**TO DO:**
Return, word for word, only the lines of the data below that lie between the line with "Column: media-2.xlsx-CD14-Unnamed_6" and the line with "Column: media-2.xlsx-CD14-Unnamed_10", those two lines included.

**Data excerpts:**
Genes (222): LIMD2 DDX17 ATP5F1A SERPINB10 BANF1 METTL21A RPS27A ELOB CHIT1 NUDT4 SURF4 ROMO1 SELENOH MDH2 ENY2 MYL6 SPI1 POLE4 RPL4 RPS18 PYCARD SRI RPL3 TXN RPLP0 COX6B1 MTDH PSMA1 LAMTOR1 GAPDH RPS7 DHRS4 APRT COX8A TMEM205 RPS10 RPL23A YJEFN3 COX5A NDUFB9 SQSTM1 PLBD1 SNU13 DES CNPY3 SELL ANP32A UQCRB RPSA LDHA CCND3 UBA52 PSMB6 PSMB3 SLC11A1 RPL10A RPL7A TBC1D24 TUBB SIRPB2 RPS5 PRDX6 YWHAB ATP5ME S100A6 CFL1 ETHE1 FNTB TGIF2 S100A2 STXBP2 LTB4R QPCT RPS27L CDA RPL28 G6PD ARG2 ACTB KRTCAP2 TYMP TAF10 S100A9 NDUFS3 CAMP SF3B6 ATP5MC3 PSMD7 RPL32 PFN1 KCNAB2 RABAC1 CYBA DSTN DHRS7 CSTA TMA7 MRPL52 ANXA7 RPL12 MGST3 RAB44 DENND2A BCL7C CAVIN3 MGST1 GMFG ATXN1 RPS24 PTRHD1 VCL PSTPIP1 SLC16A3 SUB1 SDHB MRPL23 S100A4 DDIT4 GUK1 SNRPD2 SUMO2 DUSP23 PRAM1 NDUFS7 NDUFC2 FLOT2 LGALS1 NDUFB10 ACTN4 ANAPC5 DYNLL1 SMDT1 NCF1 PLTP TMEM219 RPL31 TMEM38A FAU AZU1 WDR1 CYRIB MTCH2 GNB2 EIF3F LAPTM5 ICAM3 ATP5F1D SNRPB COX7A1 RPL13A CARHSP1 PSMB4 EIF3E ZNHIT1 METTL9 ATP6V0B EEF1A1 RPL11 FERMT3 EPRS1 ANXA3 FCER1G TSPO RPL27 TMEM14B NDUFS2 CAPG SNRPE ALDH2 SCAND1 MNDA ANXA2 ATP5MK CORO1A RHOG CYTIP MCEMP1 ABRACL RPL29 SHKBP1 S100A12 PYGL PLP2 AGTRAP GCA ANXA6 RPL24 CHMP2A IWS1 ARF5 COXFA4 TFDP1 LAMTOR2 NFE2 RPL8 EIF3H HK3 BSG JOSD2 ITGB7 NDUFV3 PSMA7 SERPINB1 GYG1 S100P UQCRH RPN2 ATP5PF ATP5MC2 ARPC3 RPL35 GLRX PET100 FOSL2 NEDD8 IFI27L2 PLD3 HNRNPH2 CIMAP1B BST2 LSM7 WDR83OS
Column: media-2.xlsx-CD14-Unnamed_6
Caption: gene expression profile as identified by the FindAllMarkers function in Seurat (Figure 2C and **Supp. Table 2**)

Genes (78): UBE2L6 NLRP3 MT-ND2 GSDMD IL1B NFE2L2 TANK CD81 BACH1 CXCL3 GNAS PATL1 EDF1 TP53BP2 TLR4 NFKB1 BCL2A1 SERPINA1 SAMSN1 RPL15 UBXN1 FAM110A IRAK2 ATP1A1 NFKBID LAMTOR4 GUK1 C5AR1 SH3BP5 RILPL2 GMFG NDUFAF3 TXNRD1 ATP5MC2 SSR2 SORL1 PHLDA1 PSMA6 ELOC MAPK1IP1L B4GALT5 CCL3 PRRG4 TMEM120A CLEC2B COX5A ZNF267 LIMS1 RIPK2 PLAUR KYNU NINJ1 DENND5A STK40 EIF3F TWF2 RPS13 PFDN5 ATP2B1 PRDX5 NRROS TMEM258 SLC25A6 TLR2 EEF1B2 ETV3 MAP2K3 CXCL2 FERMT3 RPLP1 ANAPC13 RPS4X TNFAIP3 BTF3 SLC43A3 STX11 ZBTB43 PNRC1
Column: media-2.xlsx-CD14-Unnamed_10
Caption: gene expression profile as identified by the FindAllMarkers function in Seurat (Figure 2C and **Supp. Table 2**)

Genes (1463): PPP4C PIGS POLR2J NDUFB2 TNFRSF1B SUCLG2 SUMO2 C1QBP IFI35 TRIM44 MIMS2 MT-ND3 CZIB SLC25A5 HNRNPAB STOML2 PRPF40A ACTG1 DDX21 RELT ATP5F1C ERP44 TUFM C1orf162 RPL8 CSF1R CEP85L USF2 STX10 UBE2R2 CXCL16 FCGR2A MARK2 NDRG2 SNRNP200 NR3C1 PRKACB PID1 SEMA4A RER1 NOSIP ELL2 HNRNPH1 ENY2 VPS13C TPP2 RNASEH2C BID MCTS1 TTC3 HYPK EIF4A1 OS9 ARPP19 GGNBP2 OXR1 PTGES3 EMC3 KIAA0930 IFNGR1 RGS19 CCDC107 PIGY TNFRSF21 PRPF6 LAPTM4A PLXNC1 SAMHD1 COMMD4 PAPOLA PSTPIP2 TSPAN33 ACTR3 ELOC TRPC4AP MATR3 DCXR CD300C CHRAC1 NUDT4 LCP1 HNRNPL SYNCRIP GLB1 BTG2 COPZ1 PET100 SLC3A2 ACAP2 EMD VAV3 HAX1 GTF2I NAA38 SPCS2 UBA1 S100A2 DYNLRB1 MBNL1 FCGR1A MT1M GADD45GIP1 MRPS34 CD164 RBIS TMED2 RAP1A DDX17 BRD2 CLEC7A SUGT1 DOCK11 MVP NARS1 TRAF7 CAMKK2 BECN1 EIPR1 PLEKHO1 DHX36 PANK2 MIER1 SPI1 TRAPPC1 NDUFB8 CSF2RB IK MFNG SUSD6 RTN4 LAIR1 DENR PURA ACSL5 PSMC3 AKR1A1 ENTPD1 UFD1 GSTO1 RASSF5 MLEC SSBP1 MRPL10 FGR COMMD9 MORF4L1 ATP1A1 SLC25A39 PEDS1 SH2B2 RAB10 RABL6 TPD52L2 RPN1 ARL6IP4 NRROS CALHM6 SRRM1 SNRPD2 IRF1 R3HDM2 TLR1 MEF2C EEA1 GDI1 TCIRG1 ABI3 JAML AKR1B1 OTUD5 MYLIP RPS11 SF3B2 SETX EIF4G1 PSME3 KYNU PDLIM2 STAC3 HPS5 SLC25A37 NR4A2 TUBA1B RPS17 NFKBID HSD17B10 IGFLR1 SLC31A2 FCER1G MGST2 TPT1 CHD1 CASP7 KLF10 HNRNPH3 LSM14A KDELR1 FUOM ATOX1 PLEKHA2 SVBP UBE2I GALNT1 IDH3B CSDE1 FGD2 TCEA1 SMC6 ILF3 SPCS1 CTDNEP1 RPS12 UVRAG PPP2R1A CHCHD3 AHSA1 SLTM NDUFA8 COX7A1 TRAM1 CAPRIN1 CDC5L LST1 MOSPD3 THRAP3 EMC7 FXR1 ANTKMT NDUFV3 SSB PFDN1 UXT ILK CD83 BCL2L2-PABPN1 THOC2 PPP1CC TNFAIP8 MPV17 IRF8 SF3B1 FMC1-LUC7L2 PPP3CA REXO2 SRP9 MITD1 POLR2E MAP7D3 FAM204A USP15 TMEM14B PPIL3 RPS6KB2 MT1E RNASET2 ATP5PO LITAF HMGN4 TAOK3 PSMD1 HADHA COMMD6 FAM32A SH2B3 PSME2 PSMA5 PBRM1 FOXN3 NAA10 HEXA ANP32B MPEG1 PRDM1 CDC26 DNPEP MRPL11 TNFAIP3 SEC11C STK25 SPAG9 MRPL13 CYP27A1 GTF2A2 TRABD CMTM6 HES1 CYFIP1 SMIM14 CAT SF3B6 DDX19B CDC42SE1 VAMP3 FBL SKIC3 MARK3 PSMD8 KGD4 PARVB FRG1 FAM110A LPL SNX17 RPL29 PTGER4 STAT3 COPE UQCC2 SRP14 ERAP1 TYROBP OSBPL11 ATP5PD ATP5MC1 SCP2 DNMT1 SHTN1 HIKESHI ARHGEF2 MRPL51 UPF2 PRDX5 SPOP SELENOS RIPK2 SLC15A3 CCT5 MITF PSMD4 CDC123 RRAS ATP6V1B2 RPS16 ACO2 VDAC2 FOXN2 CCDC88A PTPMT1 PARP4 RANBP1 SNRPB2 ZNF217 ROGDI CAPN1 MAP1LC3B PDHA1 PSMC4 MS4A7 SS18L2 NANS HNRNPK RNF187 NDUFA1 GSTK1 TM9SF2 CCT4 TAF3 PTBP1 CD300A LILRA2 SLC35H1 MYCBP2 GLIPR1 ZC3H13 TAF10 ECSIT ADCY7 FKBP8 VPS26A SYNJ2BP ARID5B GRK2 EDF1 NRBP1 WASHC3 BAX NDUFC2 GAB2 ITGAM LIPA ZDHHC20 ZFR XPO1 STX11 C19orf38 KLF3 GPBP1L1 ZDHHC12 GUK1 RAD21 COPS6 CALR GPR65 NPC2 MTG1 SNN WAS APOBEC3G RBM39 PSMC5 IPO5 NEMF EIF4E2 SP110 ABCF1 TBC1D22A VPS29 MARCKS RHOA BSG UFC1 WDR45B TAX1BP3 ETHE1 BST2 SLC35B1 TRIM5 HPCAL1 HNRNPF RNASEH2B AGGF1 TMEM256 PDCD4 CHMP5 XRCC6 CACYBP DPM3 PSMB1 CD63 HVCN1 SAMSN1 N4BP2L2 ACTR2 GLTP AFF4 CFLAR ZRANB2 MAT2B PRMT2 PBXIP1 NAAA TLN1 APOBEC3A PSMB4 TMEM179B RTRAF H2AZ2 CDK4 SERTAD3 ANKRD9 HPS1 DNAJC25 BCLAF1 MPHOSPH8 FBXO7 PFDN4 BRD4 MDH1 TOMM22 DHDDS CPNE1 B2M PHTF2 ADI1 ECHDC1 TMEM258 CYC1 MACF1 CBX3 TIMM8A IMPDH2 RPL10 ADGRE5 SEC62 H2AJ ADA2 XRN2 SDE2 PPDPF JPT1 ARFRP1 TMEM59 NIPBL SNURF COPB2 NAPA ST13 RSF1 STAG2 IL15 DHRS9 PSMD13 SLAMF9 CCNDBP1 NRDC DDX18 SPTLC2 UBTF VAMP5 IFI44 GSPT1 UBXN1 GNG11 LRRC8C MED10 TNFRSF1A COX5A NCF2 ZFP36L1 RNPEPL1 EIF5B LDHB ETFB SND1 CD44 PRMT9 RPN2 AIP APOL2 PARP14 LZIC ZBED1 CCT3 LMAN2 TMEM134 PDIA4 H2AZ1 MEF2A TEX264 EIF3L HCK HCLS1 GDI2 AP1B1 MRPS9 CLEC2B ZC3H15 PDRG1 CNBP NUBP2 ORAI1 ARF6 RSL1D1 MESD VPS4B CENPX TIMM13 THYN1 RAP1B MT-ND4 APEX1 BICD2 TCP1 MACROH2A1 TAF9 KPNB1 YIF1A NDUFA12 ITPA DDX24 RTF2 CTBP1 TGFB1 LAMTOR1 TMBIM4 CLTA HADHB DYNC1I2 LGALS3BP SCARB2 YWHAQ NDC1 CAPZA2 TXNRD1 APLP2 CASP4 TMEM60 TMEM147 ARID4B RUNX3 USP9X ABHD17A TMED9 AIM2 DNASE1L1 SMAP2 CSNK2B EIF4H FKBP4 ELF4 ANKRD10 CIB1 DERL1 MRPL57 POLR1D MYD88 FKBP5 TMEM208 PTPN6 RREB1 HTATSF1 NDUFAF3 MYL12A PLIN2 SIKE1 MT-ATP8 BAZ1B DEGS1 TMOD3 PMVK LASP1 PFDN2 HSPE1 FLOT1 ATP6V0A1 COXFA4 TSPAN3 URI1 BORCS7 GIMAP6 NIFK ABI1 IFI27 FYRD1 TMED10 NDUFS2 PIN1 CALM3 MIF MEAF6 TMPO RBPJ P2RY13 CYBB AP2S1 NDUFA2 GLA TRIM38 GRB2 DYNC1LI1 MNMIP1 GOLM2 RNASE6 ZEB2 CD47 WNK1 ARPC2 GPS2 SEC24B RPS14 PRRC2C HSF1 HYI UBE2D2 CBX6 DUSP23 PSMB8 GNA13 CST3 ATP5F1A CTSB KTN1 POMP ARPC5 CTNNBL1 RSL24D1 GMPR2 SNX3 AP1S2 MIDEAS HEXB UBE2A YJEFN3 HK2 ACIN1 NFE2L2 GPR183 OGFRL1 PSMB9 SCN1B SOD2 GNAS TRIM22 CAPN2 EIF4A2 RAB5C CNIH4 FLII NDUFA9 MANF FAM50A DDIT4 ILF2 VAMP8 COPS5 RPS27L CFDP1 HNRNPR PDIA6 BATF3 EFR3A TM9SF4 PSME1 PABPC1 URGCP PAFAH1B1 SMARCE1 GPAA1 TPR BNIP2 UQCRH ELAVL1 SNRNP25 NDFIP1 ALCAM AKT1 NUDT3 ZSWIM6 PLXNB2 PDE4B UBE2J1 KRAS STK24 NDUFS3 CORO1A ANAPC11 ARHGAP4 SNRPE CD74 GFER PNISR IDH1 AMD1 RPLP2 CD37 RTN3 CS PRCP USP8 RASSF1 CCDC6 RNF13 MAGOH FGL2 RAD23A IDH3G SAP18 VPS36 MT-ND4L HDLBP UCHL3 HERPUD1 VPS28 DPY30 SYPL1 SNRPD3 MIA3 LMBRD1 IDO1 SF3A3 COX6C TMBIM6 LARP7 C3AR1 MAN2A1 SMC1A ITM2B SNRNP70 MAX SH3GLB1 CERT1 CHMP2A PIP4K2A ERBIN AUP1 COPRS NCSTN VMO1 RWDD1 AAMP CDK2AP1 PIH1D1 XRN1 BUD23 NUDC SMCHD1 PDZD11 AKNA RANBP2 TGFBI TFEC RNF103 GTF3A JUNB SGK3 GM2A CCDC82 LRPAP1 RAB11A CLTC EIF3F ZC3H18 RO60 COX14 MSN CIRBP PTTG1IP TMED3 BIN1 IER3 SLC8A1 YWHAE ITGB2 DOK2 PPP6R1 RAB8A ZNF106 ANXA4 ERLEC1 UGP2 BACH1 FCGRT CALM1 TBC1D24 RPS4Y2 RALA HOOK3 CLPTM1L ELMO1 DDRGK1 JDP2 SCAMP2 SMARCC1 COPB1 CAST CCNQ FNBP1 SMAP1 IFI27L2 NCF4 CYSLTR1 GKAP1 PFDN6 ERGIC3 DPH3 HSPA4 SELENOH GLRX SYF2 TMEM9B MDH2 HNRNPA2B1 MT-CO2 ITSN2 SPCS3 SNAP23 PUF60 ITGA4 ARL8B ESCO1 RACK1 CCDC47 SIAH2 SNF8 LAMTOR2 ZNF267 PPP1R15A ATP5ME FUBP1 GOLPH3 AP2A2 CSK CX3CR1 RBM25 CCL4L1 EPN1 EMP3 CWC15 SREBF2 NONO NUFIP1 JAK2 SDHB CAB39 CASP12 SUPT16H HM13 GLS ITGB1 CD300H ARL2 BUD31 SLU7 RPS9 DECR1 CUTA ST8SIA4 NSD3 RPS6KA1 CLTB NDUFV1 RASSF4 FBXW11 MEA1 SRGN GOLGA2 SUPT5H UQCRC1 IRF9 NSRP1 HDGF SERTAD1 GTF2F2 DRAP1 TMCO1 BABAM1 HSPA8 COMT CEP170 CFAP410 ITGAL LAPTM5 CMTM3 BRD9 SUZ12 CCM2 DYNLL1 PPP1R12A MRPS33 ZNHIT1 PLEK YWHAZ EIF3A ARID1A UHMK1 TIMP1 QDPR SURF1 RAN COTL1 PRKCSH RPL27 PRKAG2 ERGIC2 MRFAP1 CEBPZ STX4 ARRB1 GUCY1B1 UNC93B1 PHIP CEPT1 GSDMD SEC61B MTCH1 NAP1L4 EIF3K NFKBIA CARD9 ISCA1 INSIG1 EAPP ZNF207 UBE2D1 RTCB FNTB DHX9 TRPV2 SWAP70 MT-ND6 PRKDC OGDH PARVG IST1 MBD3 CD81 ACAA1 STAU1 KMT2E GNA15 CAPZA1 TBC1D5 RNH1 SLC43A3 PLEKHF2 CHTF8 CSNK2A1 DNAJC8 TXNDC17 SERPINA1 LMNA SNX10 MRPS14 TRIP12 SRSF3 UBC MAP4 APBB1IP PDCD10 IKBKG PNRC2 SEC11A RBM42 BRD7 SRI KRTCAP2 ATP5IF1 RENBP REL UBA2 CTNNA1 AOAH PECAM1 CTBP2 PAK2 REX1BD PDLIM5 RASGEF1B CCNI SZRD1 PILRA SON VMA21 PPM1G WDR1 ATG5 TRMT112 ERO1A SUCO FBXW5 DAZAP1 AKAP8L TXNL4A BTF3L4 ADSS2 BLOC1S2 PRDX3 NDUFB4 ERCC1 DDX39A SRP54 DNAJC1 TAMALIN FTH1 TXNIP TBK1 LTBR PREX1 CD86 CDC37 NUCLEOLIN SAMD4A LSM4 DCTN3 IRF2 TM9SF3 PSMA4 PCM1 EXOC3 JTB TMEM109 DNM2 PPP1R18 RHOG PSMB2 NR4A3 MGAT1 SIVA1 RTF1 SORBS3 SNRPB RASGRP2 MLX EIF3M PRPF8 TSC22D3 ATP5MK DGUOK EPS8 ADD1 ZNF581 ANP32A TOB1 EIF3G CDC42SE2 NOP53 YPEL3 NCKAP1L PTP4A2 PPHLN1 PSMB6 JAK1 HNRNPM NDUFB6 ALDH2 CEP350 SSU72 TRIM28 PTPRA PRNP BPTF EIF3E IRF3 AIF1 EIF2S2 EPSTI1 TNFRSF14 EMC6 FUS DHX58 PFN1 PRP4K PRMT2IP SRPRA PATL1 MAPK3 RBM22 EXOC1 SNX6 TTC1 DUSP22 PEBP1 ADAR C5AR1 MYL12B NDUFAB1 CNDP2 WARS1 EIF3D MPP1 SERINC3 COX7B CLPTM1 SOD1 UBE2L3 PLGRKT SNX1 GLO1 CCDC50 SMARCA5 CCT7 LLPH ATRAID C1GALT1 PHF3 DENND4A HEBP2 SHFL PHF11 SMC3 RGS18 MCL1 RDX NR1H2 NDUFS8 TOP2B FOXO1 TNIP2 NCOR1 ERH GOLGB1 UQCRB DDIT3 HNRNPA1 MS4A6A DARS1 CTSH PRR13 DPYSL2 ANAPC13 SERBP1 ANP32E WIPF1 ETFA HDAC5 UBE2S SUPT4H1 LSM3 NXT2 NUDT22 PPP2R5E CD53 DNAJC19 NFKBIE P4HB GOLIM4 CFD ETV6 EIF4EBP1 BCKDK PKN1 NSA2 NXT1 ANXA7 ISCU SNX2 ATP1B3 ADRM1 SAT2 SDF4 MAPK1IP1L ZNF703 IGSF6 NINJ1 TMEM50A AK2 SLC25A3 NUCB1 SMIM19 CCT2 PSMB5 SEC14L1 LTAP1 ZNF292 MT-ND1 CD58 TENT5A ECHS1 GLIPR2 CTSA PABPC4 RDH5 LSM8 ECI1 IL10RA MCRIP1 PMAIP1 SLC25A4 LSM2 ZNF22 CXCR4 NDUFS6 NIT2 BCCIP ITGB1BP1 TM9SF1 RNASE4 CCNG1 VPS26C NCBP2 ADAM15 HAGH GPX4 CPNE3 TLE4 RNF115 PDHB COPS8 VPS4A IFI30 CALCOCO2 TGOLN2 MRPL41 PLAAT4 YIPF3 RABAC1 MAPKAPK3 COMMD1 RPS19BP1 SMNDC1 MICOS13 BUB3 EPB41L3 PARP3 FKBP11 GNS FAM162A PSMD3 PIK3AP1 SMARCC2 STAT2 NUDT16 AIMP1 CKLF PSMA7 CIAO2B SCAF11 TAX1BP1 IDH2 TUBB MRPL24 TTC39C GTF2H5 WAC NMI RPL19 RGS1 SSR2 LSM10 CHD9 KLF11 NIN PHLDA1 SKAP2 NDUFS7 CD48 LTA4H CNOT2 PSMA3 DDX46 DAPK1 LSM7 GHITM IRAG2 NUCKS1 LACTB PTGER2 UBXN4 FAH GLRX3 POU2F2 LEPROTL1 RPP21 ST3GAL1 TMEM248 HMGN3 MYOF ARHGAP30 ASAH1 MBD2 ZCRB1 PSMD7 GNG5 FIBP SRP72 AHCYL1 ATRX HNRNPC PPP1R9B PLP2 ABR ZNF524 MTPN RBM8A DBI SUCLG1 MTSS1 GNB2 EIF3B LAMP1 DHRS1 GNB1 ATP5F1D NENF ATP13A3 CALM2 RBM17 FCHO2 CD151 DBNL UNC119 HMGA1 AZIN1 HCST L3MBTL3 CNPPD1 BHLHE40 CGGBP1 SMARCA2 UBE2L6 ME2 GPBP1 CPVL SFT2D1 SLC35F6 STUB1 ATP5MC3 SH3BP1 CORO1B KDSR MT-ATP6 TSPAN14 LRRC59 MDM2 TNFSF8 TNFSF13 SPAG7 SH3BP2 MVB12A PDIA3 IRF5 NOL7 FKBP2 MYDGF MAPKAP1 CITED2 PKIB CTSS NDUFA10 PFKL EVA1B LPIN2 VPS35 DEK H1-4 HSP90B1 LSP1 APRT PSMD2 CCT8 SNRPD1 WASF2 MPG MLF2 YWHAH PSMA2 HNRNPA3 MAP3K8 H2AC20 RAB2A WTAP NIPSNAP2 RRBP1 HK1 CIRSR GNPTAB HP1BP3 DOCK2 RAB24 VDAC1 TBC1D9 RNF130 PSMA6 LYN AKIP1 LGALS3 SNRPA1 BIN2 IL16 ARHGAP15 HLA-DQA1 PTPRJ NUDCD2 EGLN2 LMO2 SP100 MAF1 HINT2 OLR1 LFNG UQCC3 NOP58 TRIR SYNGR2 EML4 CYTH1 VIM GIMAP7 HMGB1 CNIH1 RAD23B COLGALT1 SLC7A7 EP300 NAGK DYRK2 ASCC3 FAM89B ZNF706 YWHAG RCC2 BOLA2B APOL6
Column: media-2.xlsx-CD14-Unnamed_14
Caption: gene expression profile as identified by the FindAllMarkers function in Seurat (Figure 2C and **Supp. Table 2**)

* * *

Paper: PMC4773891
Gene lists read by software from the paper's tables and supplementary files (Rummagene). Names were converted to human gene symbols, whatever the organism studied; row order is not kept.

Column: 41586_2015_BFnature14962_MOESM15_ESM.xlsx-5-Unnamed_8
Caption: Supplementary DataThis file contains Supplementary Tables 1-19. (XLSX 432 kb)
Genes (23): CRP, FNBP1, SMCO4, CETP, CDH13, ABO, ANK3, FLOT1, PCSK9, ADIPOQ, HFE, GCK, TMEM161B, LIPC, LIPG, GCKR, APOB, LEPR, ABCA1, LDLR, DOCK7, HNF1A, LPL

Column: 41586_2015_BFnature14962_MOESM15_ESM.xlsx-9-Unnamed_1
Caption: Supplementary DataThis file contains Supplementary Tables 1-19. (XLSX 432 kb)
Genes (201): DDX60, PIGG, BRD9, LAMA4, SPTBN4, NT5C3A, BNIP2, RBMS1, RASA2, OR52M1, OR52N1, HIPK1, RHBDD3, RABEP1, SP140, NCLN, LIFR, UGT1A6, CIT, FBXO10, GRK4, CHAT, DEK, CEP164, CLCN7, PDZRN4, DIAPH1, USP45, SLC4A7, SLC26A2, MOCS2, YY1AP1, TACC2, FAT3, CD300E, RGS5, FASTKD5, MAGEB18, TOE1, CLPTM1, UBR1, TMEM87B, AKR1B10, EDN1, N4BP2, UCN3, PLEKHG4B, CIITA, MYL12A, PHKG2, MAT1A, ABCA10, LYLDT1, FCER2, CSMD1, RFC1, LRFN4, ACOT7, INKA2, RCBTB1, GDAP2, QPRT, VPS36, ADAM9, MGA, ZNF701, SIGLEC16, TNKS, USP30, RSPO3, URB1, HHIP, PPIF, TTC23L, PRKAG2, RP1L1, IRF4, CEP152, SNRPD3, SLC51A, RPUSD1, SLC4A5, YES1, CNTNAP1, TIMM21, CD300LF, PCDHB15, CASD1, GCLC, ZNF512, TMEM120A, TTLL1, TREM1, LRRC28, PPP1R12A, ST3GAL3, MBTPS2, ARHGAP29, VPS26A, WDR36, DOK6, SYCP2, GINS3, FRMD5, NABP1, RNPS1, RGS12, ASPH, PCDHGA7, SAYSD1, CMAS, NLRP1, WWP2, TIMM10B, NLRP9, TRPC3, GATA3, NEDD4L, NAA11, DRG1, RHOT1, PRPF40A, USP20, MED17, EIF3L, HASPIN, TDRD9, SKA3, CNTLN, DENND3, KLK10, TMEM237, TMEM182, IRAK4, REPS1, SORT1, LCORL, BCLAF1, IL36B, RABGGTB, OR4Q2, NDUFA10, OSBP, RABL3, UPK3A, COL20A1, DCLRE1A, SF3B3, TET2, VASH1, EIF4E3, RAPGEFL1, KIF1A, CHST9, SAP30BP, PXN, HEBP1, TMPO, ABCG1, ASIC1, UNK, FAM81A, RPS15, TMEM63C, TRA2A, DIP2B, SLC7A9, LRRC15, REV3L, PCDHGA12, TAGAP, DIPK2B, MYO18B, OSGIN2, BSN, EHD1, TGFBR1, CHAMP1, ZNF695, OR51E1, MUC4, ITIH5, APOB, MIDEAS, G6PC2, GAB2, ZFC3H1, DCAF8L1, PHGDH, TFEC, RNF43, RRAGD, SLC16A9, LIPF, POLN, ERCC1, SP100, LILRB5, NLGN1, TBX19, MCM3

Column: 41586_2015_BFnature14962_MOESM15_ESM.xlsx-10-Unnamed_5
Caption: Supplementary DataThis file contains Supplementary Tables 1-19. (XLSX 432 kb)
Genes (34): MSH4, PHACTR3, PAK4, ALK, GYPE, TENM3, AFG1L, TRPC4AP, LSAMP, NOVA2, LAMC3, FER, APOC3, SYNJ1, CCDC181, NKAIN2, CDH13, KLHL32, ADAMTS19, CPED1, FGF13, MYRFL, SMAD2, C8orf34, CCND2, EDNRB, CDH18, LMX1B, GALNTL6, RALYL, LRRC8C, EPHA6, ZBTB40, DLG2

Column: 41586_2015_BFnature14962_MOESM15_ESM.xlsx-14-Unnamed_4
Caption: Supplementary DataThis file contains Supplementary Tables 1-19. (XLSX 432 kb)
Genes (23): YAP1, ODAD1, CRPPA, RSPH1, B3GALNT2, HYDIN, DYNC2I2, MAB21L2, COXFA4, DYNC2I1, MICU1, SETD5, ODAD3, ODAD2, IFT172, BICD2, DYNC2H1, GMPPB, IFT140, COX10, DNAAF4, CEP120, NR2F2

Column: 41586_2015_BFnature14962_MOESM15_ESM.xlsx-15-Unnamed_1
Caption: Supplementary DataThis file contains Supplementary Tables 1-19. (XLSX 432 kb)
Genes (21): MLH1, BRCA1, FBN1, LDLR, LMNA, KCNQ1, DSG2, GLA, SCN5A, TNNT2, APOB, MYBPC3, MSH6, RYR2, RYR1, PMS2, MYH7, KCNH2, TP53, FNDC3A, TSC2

---

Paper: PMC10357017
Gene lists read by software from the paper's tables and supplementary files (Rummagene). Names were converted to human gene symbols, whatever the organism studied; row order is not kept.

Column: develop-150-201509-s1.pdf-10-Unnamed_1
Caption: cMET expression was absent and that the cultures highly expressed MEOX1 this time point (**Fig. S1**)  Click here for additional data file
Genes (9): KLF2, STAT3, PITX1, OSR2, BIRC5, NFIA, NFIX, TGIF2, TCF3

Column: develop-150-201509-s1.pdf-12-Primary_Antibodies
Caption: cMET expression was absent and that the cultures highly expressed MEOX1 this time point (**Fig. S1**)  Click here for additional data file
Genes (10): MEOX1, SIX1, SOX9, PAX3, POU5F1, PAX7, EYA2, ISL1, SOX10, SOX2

**ANSWER SECTION:**
Column: media-2.xlsx-CD14-Unnamed_6
Caption: gene expression profile as identified by the FindAllMarkers function in Seurat (Figure 2C and **Supp. Table 2**)

Genes (78): UBE2L6 NLRP3 MT-ND2 GSDMD IL1B NFE2L2 TANK CD81 BACH1 CXCL3 GNAS PATL1 EDF1 TP53BP2 TLR4 NFKB1 BCL2A1 SERPINA1 SAMSN1 RPL15 UBXN1 FAM110A IRAK2 ATP1A1 NFKBID LAMTOR4 GUK1 C5AR1 SH3BP5 RILPL2 GMFG NDUFAF3 TXNRD1 ATP5MC2 SSR2 SORL1 PHLDA1 PSMA6 ELOC MAPK1IP1L B4GALT5 CCL3 PRRG4 TMEM120A CLEC2B COX5A ZNF267 LIMS1 RIPK2 PLAUR KYNU NINJ1 DENND5A STK40 EIF3F TWF2 RPS13 PFDN5 ATP2B1 PRDX5 NRROS TMEM258 SLC25A6 TLR2 EEF1B2 ETV3 MAP2K3 CXCL2 FERMT3 RPLP1 ANAPC13 RPS4X TNFAIP3 BTF3 SLC43A3 STX11 ZBTB43 PNRC1
Column: media-2.xlsx-CD14-Unnamed_10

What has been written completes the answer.